At 1, Manchester goes to Corbin's apartment. Hearing no response, she unlocks the door and finds Corbin draped over the bed, her right leg dangling toward the floor. Around her neck are two stockings. A third is wrapped around her left ankle, a fourth found on the bed. She has been raped.
A police lieutenant is asked if her death could be linked to the unsolved stranglings. "The woman's dead," he says. "There's a stocking around her neck. That's similarity enough."
Joann Graff, 23
54 Essex St., Lawrence
Found on: Nov. 23, 1963
On Nov. 23, 1963, the Maguire Sisters are at Blinstrub's, Louis Armstrong at King Philip's in Wrentham, and Sandra Dee at the Music Hall in "Take Her, She's Mine." Bell introduces push-button phones. Howard Johnson's offers Thanksgiving dinner for $2.95. At dawn that Saturday, across Boston Common, the calm is shattered by cannons that fire to mark the assassination of John F. Kennedy.
On Sunday, while the president's body lies in repose at the White House, the landlord collecting rent finds no answer at Graff's apartment. She fails to show up for dinner Saturday night or for services on Sunday at Redeemer Lutheran Church. Friends telephone police.

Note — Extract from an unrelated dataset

Column: 41598_2017_15221_MOESM6_ESM.xlsx-GlattOut-Unnamed_45
Caption: The constructed network contained 21**5**  Supplementary Table 5
Genes (1693): MKRN1 CSF2RA GTF3C3 ABRAXAS1 VPS54 WNT10B WDR20 LY86 RNASEL FARS2 FES ZNF770 ENTPD1 N4BP3 IL23A CYREN SNX24 KATNA1 TCIRG1 SLC22A23 PTPMT1 BDP1 DPH3 PRKD2 IL6R LAMP1 PSMD8 MAEA PARP15 MAPK14 MAP3K11 SNAP23 OGG1 SLA POM121 NBR1 SECISBP2 ITGA2B MRPS21 PEX10 YWHAQ SAMD9 OS9 PLEKHG5 UPF3A NUMA1 USP47 VPS37B CCDC91 TOP1 USF3 ZNF189 MED21 FCHO2 NDUFB6 MTA1 TREM1 TMEM184C CMTM6 SHISA5 RTL6 TMBIM6 CDK5RAP1 SLC7A6OS RICTOR WIPF2 PDLIM7 TIGD2 GNPNAT1 PGK1 TINF2 TMEM127 SSRP1 FAM114A1 PPP1CC RAC1 MICU1 BKGD IVD TCEA1 MSN MLKL TM9SF2 PPP6R1 NLRP3 MAP2K4 PAX5 SLC12A6 PTPN14 FBXO11 ZRANB2 GNS RAB10 DAPK2 NAP1L1 BCCIP LRBA SLC9D1 ZFP3 MSTO1 TIMM17B TARBP1 RNF149 MOSPD3 ZNF224 TDP2 ZC3H11A GMPS SLC43A2 PTPRA NDUFB8 DBF4 SCYL2 MED20 RPRD2 RALGAPA2 CYP2U1 FXN HGH1 TAF4B DDX39A SFMBT1 THAP11 CHD6 ZNF594 SENP7 SVIP DDX18 MAF1 PRKCQ MLXIP SSR4 ATP6V1B2 ZNF91 EID1 FMNL1 STAT4 NUP93 PYGL PINK1 IQGAP1 RPL31 SP1 NARF RAB11B UBA52 MVP TCF20 C5AR1 ITPKB PLCG2 RPLP1 GDI1 BIN3 PPRC1 KIF13A KIAA0825 UBASH3A IKBKG SPAST C10orf88 KCND1 RGMB RLIM TSC2 NCF2 FAM162A N4BP1 ZNF577 MXD1 MSL2 USP16 PDHB POLR3E OSGIN1 CEP57 NOA1 UTP20 PILRA SDF4 HERPUD2 OSTF1 CD96 POLR1C HIPK1 RUVBL2 MCM8 RAB13 RARA PRKAR1A WDR89 STAG2 DNAJC3 CMTM1 PREB PSMC3 DEF8 MCM3 ZBTB47 NADK2 ZBTB25 ZNF10 GRB2 BICDL1 IBTK ZYX MRPL42 SMC4 CAMTA2 C8orf33 STX11 MYADM TTLL4 RNF126 SUCLG1 PLCG1 EXD3 TMCC3 MIX23 MBNL2 HCAR2 CAMKK2 RC3H2 VASP RAB1A TSEN34 PHF5A MORF4L1 CEP70 CCNDBP1 MAP3K5 POLR2M DDX19A SMC2 PHKA2 RPL29 TUBB PIK3CG TFEC OSBPL8 USP36 STARD5 IL32 STAT6 WWP2 TFE3 PKIA ZFYVE16 SCRN1 CYP4V2 MAGED1 WDR75 MAMDC4 ZNF772 ENOPH1 CCAR1 NMUR1 DGCR8 MAU2 GPBP1 ZNF516 FRY RUBCNL PFDN4 SMARCD2 PRAM1 FLOT2 ST6GAL1 XRN2 ITFG2 XPO4 BCL2A1 ZNF680 RRM2B TOMM70 SLFN12L PSMA6 SAMD4A ZNF526 ITGAM PREX1 ZFP36L2 NIN PTP4A1 PSMB3 MTRES1 NUBP2 SUSD6 SLAMF6 DNM1L KRI1 SLC4A7 VRK2 DHX15 HRH2 EXOSC2 PHF12 TERF1 FAM120A TRIM33 DOCK5 ITPRIPL1 RLIG1 HAUS2 RAB5IF PYHIN1 ITPK1 CBLB GRN ILF3 OSTM1 ZNF587 RAB1B FKBP15 TRMT5 ZBTB35 DAPK3 XRCC4 ZMYND11 CSF2RB RPL9 DHFR2 TULP4 CASD1 NUCLEOLIN ZSCAN30 SCRIB YOD1 TMEM115 FCAR POU5F1 ZNF33A SRSF4 BNIP3L ETS1 RAB3D CNOT3 ZHX1 RAB5B CCDC102A PFKL GK SLC33A1 TRAPPC2 MOB1A UBXN2B CORO1C SELPLG GALNT4 MINDY1 NSMCE1 ZFHX3 VPS37A ZNF219 SOS2 PPP1R16B FURIN PRPF39 ZHX2 SEC14L4 TET3 OSER1 MTCH1 RNF141 CENPH R3HCC1 NOP14 PRSS23 CHMP2A PISD PRR13 SNRPG EIF2B4 THOC2 RAB20 NONO DPY19L4 MPI PELI1 NCLN KCTD12 USP12 HEXB ZNF664 S1PR3 PPIH EPS15L1 IFT74 MCTP1 SPG11 RBAK PDXK POMGNT1 OCIAD2 MRFAP1 IDS TARP PAXIP1 NR1D1 ATP6AP1 MFSD8 LBH NINJ1 COX11 RALB ETV6 GIGYF1 JDP2 ZNF512 HAUS6 NCOA1 DECR1 ITPRID2 SUMO3 MYL12B F5 S1PR1 VAV1 NIBAN1 IL17RA NKIRAS2 EDRF1 PSMA2 PDCD10 ETS2 GATAD2A CKAP5 PLEKHF1 SDC3 H1-2 BUD31 ITPA RPS6 CMAS NSUN2 NECAP1 RASSF3 CD2AP CLIP1 DIP2B DCTPP1 PHF14 NUP205 HSDL2 TMEM167B PUM3 SLC1A5 TRA2B RNF44 CWC25 TET2 RPS4Y1 SNX5 TK2 PRRC2A UPF2 NFIL3 RAB5C JMJD1C SPRYD4 SH3BGRL3 MTMR3 PFDN6 MTMR10 FMNL3 ZNF574 RNF121 POLR2E OTX1 TLE4 POLR3A MBOAT7 LMO7 RABIF PBLD NUP214 DOP1A ARID3B ZNF106 THOC7 METTL16 RSF1 TMEM59 TRAF5 OSGEP ITGB3BP NANOS1 NDUFA9 CEP43 CPSF6 SCNN1D CXCR2 PFKM RAB39B ZNF777 SETX EVL GCA TPP2 TMF1 INSR PRR14 SNUPN STMN3 ZFP14 SLC7A6 RADX MARK2 TWF1 BROX NACA ZNF398 E2F3 GLE1 SERPINE1 USP19 RBMS1 RPS14 CEP290 SBDS ROCK1 WDR90 CERS2 MARF1 EVI2A LY9 PIK3CD PSMB2 NAGPA HAL STK39 SBNO2 RANGAP1 TRMT1 GIMAP7 STAT3 GABARAPL2 KRR1 RAB39A NRBP2 LYSMD3 RSL1D1 RFX5 PLXNA2 TBL1X SNX22 MDM2 MIA2 ZNF469 H2AZ1 SNX10 UBE2E2 ZNF687 WDR45 DOCK8 KCTD13 NOTCH1 FHDC1 GNA15 CCDC14 ZNF487 NCBP2 NPEPPS SSNA1 SKIC8 AIRIM KDM4B HNRNPR HECA ICOSLG ZC3H4 RPS6KA4 RASSF5 DOCK10 TCL1A TMEM97 PRKCI R3HDM4 SRSF3 SUMO1 SCARB2 NDUFAF4 TSG101 CBFA2T2 TBC1D8B PPP1CB SLC2A3 EI24 HMBS EIF1AX TRAF1 PRMT1 DCAF1 NADK HSF2 NDUFA11 MRPS14 UBE2G1 ZMYM2 PITPNA MBOAT2 PKN2 TBX21 ZEB2 SLC25A34 MOB4 JAK1 NEK7 KDM2B ARL1 RPL30 IPO9 SPAG9 PAIP2 PPP1R3B MACROH2A1 EDEM2 SDHD LARS2 FBXO46 BMX FBXL3 OSBPL11 SUMF1 ZNF821 ZNF584 KDM5C LIMD1 NFIX MNDA ZFP28 EIF4A2 PLXNC1 PHC2 HNRNPA1 VSIR GNA13 NOLC1 CLEC2D NEMF PLEKHG2 LZTFL1 THTPA CWF19L2 UGP2 MRFAP1L1 FPR1 NFX1 WDR27 ZNF507 GPR157 SPARC SYNJ2BP RASGEF1A NDUFV2 MADD PPP4C HEATR1 PRSS53 PTEN WSB1 RAB8B SLFN13 CRTC3 REPS2 NOG SETD1B MEI1 SLC41A1 WDFY3 DGAT2 NFAM1 B3GNT9 RNF19B GPX3 TFDP2 METTL4 TLK1 GOLGA8B ZFP36L1 YES1 LZIC NOP58 FBL SPIN3 SELENOI HNRNPAB PLEKHM1 KIAA0232 ZNF260 GNB2 GBGT1 SPINT2 SPCS2 CCPG1 ZNF20 EPHB1 AREL1 KRAS TIMM17A HINT1 PSMD13 PDE7A SRRT GAPVD1 SELENOO RPL7A ZNF652 DROSHA STRN4 RFX7 SULT1A1 CNPY3 FFAR2 RFX2 SULT1B1 CLEC7A ZNF22 GPRASP1 LASP1 INPP5D LUC7L3 HLX TBCE RPL6 RPL3 HBP1 NR2C1 DCUN1D1 EXOC1 NAA38 P2RY13 YTHDF3 KLHL3 RAB33B TIMCC SSBP1 OGFR MAP3K2 SOCS4 NDUFS4 GFER MSL1 VIPR1 QTRT1 PAQR6 KXD1 SMARCA4 STN1 UNC13D PAQR8 FCRLA TNFRSF1A MPP1 PACSIN2 MYSM1 ITGA5 MAGOHB GEMIN6 SNX4 TOP2B TMEM126B METTL2A PRELID1 TADA3 RPL26 MAST3 PGBD4 RLF MATR3 FBRS PRSS33 SLC2A4RG GLIPR1 RAB40C USP9Y JPT1 HEG1 HNRNPK TTC3 BOD1 TRIM14 CAPN7 DMTF1 RPS11 CSTF3 RPS4X FCGRT ZNF486 ZNF711 SCAF1 ZNF510 ZNF75D WDR18 RPL19 EXOSC10 SF3B3 CCM2 ENTPD5 IMPDH1 NUP98 RPL13A RPL17 TLN1 GPS1 POLR2A C6orf89 SLC38A1 CEACAM3 SVIL RPL23 S1PR4 NUP188 LRRK1 POP7 WAC RPS12 FBXO33 TRAPPC12 NSDHL CCDC25 SLC25A24 CYCS PPWD1 PCNX2 LONP1 HSD17B11 PCF11 FANCF RPUSD4 THAP6 SIDT1 RFC3 MBNL3 RGS19 ZCRB1 LRP10 IKZF4 IER3IP1 VMA12 P2RY10 RFFL ZNF654 PHF20L1 YAF2 DBNL DCAF13 UBAP1 MYLK3 FAM169A MAGT1 PTPRE GLOD4 IL18RAP NAA25 ZNF337 SORL1 STX3 PRKCD DET1 CDC123 POGLUT3 RTN4 RBM23 TNRC18 PITPNM1 SATB1 SNRPC COP1 FBXL13 DLAT ZNF561 GZMM GOPC MANSC1 ATP6V1E1 MIIP CXCL16 KNOP1 RB1 SIT1 FLOT1 COX10 JMJD6 KLHL2 SCYL1 IFNGR1 HNRNPDL SNTB1 RP2 EHD1 NTHL1 NUCKS1 SNRPA1 LYN SEMA4F CSTA FOLR2 SYF2 TRIM44 GADD45B TPX2 SP3 OAT GSPT1 EXT2 HMGCS1 CTDSP2 SLC15A4 EXOSC8 HPSE WDR46 SLC15A3 INPP1 ZMPSTE24 NOL9 PLXDC2 MGAM KLHL36 GABARAPL1 USP32 GMIP H3C4 PRP4K RPL15 SNAP29 TPP1 YPEL5 SOD1 MX2 H2AC6 KIF23 BID DCP2 ICAM2 PRKCH NCK1 DAZAP2 SNX18 FCER2 FRAT2 PBRM1 NUSAP1 XPO6 GTPBP1 EIF2AK3 HRH4 TLR8 CD3G FAM120AOS RASGRP1 RAB27A CBX1 SIRPA PAOX UBE2W TBC1D25 ATG3 RNF130 SHOC2 PA2G4 SH3BP2 SLIRP ZPR1 GIT2 FARSB TAF5L NDUFV1 SCO2 SKP2 GMPR2 RFTN1 GLUL TMT1A ZC3H15 TMEM161B GTF2H4 CDK8 TDRKH PRPS1 USHBP1 BAZ2B RUFY1 ZCCHC3 PTCD2 MED13 REM2 PRKACB ATR KPNA4 PSMB7 TNFRSF25 MED18 LPCAT3 RAB14 CNOT8 ROGDI RYBP RNF13 ATXN10 RPLP0 KDM6A SND1 FRA10AC1 USP48 PPP1R3E HCLS1 PLBD1 FANCM RAD21 ZNF644 ZNF749 LPCAT2 SFXN5 TOR1AIP1 PPP2R3C IFITM2 NOP2 MFSD6 ZBTB7B RBP7 MTX2 MED24 USO1 FCGR2A NUP50 ADGRG3 RPUSD3 YIPF3 C9orf72 BAZ1B DUS1L WDTC1 FOXO3 TTC7A SLCO3A1 SPI1 ZC4H2 WAS CARD11 DYRK1A RAB11A SEMA7A DNAJA4 IMP4 ATP6V0B TBC1D10B CYRIB TMEM94 BCAP29 UBE3A SLC25A32 MRPS35 ISYNA1 FOXJ2 TIMP2 ZNF746 BRWD3 COPS4 TRIM25 TM9SF3 MAN2A2 GPSM3 RNF40 RASSF2 ZDHHC18 STOML2 CARMIL2 RGL2 PPIA GNAQ TKT GORAB TMLHE MFSD12 GSK3B PTPRK UFM1 VDAC3 RHOA CHMP1B OSBPL1A RNF145 MAP1LC3A CTBS LTBR HDHD3 SLMAP STIP1 CDK19 PTP4A3 PLEKHO2 RBL1 TRPM7 DOK3 GUF1 FLI1 MYD88 THAP4 GIN1 ZER1 PFKFB4 PLIN3 KIAA0319L RPL21 RAB7A SBF1 HPS3 NOC3L NLRP1 PNRC2 VPS50 DHX30 PPP1R12C SP110 PDPK1 KCNE3 KIAA0040 ARL11 CCDC126 RPS27 RSRC1 ZBTB34 TM6SF1 SUPT4H1 SEC14L1 DHTKD1 UBN1 CLASP2 RAB21 MAML1 SSBP2 LEF1 NRIP2 PSEN1 DDX56 IL21R LSS SLC25A19 SPNS1 MPZ USP11 MBD1 SERPINB8 RPS2 RRP1B STRBP STT3B TSC22D4 ILF2 RXRA FCHSD2 MYBL1 BCL10 PPCS UPF1 ITGB3 HS1BP3 TAF1D MEFV HSPA9 NUMB PXN TSC22D2 NKRF PTPN11 PRMT7 IFNAR2 GREB1 MOB3A SF3B6 NFKB1 EXOSC7 U2SURP PGLS STXBP2 PCM1 RASSF7 PRKACA PCYOX1L LRP8 MPG ZBTB33 NDUFB11 PHF10 CFLAR TMSB10 H3-3B PLAC8 TSNAX MRPL58 TCAF1 PAN3 TMPRSS13 WNK1 NPM1 INPP5E CEP83 OSGIN2 COIL SUPT5H USP20 NECAB2 COQ10B BIN2 KCNQ1 TPRKB EHBP1 MAPK1 NIP7 ZNF146 CILK1 FAM78A NRBF2 SCAMP1 GRAMD2B SETDB2 DCUN1D4 RNASEK RASGRP4 PSMD10 PCSK6 CARNMT1 DPH2 UAP1 MYL6 REEP5 ATP6V0C ZBTB45 LSP1 ZBTB5 EEFSEC NOL11 KLHL21 PSMB5 NDUFB7 ST3GAL6 PNPT1 TMEM229B PHF2 BMS1 PPP1R12A PLEKHB2 CD58 TDG HEMK1 GCFC2 CCT2 PACS2 ZFP36 MRPL32 SAFB2 EIF3G TMCO1 LIPT1 RPS19 KIN IL7R UNC93B1 MTX3 NLRC3 FLII TTC27 SMARCAL1 KLHL28 ZNF566 SH2D3C GNAI2 KIAA1143 PRKAB2 S100A9 RAB11FIP1 LRRK2 METTL13 ITPR3 TSPYL4 OR52K2 CARD19 GPN1 CALCOCO1 FOSL2 PJA2 GGA2 TMEM167A MAD1L1 SLC29A1 SHISA9 TSC22D1 DBP DNAJC27 SUPT7L LMAN2 PKIG NOSIP RCN3 DLG1 RUVBL1 PURA NUFIP2 NUDCD1 GAB2 TUBA8 TBC1D20 DRAM1 DGLUCY ZAP70 BAIAP2 UBE2B REXO2 PTBP3 ZNF384 MTF1 PELI2 KPNB1 DPH1 UBE4B MIDN TMEM62 ICAM3 PHF21A TSEN54 PRMT2IP SLK CPNE1 LANCL1 COG1 CUL5 CD3E ARAP1 NRROS SSR3 RGS2 SYNJ1 NARS2 WAPL ZBTB6 ZNF275 STARD9 RPS13 SCFD2 ZNF581 WDR48 SMURF1 WDFY4 MTDH PANX2 OPA1 NOS3 SNW1 PANX1 CA4 EVI5 SIPA1L2 CLCC1 KDSR ZNF267 MAP1LC3B2 RIT1 OTUD5 RUNX3 TGOLN2 SERINC1 SLC35A1 GNL1 RNF139 SLC38A12 SLC12A9 RAD51B SEL1L KLF2 ITK PGLYRP1 SLC19A1 TMEM131L STARD3 SLAIN2 EMG1 MDC1 TRIM8 DDB2 TAF10 PLAUR ZNF117 CYB5A COQ10A SMARCB1 MTHFD1 ITPRIP HGS INKA2 ATP6V0D1 WDR13 DIMT1 IP6K1 FLAD1 DMAP1 TRIM24 RPS28 STOML1 CEBPB DARS1 PTPRCAP NDUFA5 TUBA4A RAB5A RCBTB2 PPP1R18 TC2N HSD3B7 UNC119 SDCBP RHOG RNF125 MDH2 UBTD1 DBR1 MLF2 PREP MAT2B PPP1R2 PAK2 TIMMDC1 CDKAL1 SLC26A11 CLIC1 PRPF19 SLC71A2 DYNLT1 DCAF17 SLC39A6 ERLEC1 SRGN PAIP1 ZNF682 DDIT3 SRSF8 ZNF586 RPL18A TNFSF8 EGLN1 SCCPDH SPTAN1 NDEL1 QRSL1 MXD3 ITGB1BP1 VPS45 SUPT16H RTN3 TUT7 CENPL NTNG2 GLT1D1 MAP3K9 CEP20 VPS52 RPS29 ZNF148 UNG PNKP RERE PGAM1 SDAD1 RNF24 NCOA7 TRIP6 MUL1 PACSIN1 FBXO21 RAD23A PPFIA1 TMUB2 TPRG1L ADGRE2 GPHRA MAP2K3 FKBP1A KIFAP3 THG1L RETREG2 CDK5R1 CARD8 MON1B TFAP4 MYO9B DENND3 ZNF438 PMPCB SELENOT ZNF26 TBC1D3F BCL6 CHIC2 SPN USP34 SRSF2 PPP2R5A ZGPAT DEDD2 ULK1 ZNF302 SNU13 RANBP6 GSTM2 WEE1 RPL32 ZNF808 PIP5K1C DNMT1 GATA1 SLC22A4 IL1R1 BLTP1 PPP1R15A LINGO3 ZBTB40 ZNF550 TPGS1 SQSTM1 TNFSF10 MED10 KCTD7 PRR5L MGST2 ZFAND1 PAM SLC16A3 YPEL3 CNTRL ZNF600 WBP2 ZDHHC9 WDR12 PPP3CC PPM1A SMAD5 NAE1 KDM6B MAP1LC3B TPM4 LYRM7 TPD52L2 USP8 THUMPD1 ZNF616 SSH1 SLC25A37 MEGF9 CHST15 NRBP1 MYO1F SMARCAD1 ZNHIT2 RAF1 CDC50A SETD4 PIP4P2 ZBTB4 COPB2 TAF9 RORA LIMK2 ZBTB41 LRWD1 VAMP7 PYCARD TMTC2 LGALS12 RPS16 MMGT1 DOHH SACS RSPH14 PSMD1 TRAFD1 RBBP7 PSAP DPEP2 MINPP1 PTCD3 LAMP2 WDR19 RCOR1 FAM120C SLC25A26 GEMIN5 DYRK2 SLC35C1 RIOX1 UGDH UBR2 NFYA RHOH CELSR3 SEC23A KCMF1 LRTOMT TLR1 CHTF18 MYL5 CSAD TNIK CFAP97 FBXO31 TALDO1 ZNF232 GSR WDR59 NAP1L4 TRIB2 VAMP8 LTV1 SAMD3 CDC42EP3 GIMAP5 PPP1CA LMLN KLF12 PTGDS PPP1R8 IFFO2 P4HTM WDR41 ZFAND3 PON2 VMP1 CHCHD7 SH3RF3 SPSB3 SIRT7 METTL3 TGFBI SRP9 CTBP2 RNF11 GNG10 PBX4 GIMAP1 ERP44 DCTD EPB41L3 NPL PAK1 DNAJC2 RYK DCTN5 ZNF548 CDC42SE1 SLC6A6 FTL ELP1 USF2 INTS10 OSBPL2 ITCH USP9X CYB5R4 FBXO5 IDH1 GIPC1 TSHZ2 TRAT1 RPL4 SEMA4C RNF169 SRPK2 MED28 OSBPL3 IFITM3 KATNAL1 BTNL8 BCL3 ATG14 TP53I11 UBE2H SNRNP35 PER2 LYAR NCOA4 DPEP3 UBA1 NEU1 SETBP1 LCK RNF167 ZBTB44 CRYZ NIPBL GALNT14 YPEL1 RAD18 DYSF RAB32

At about the time that Lee Harvey Oswald is shot in Dallas, police find her nude body. Her blouse is pushed up to her armpits, two nylon stockings and a leotard are knotted around her neck. Neighbors say she was a quiet girl. She was a Sunday School teacher. She was an artist.
And she was No. 12.
Mary Sullivan, 19
44-A Charles St., Boston
Found on: Jan. 4, 1964
On Saturday, Jan. 4, 1964, Communist ground fire hits a helicopter in Vietnam, killing four GIs. The Patriots lose the American Football League championship to San Diego. Arthur Murray offers cha-cha lessons, $19.64. Cardinal Cushing prepares for President Kennedy's memorial at Holy Cross Cathedral.
At 44-A Charles St., two women arrive home from work at Filene's, see their roommate Mary Sullivan in bed and decide to let her sleep. They prepare dinner, try to rouse her, then discover she's dead. Responding to screams, a motorcycle officer finds Sullivan with a nylon stocking and two scarves around her neck.
Lt. John Donovan tells reporters: "It's quite apparrent [sic] that this little girl was strangled,"
When Sullivan graduated from Barnstable High School in 1962, classmates described her as happy-go-lucky. Fate determined that she would be remembered as the 13th and final victim of the Boston Strangler.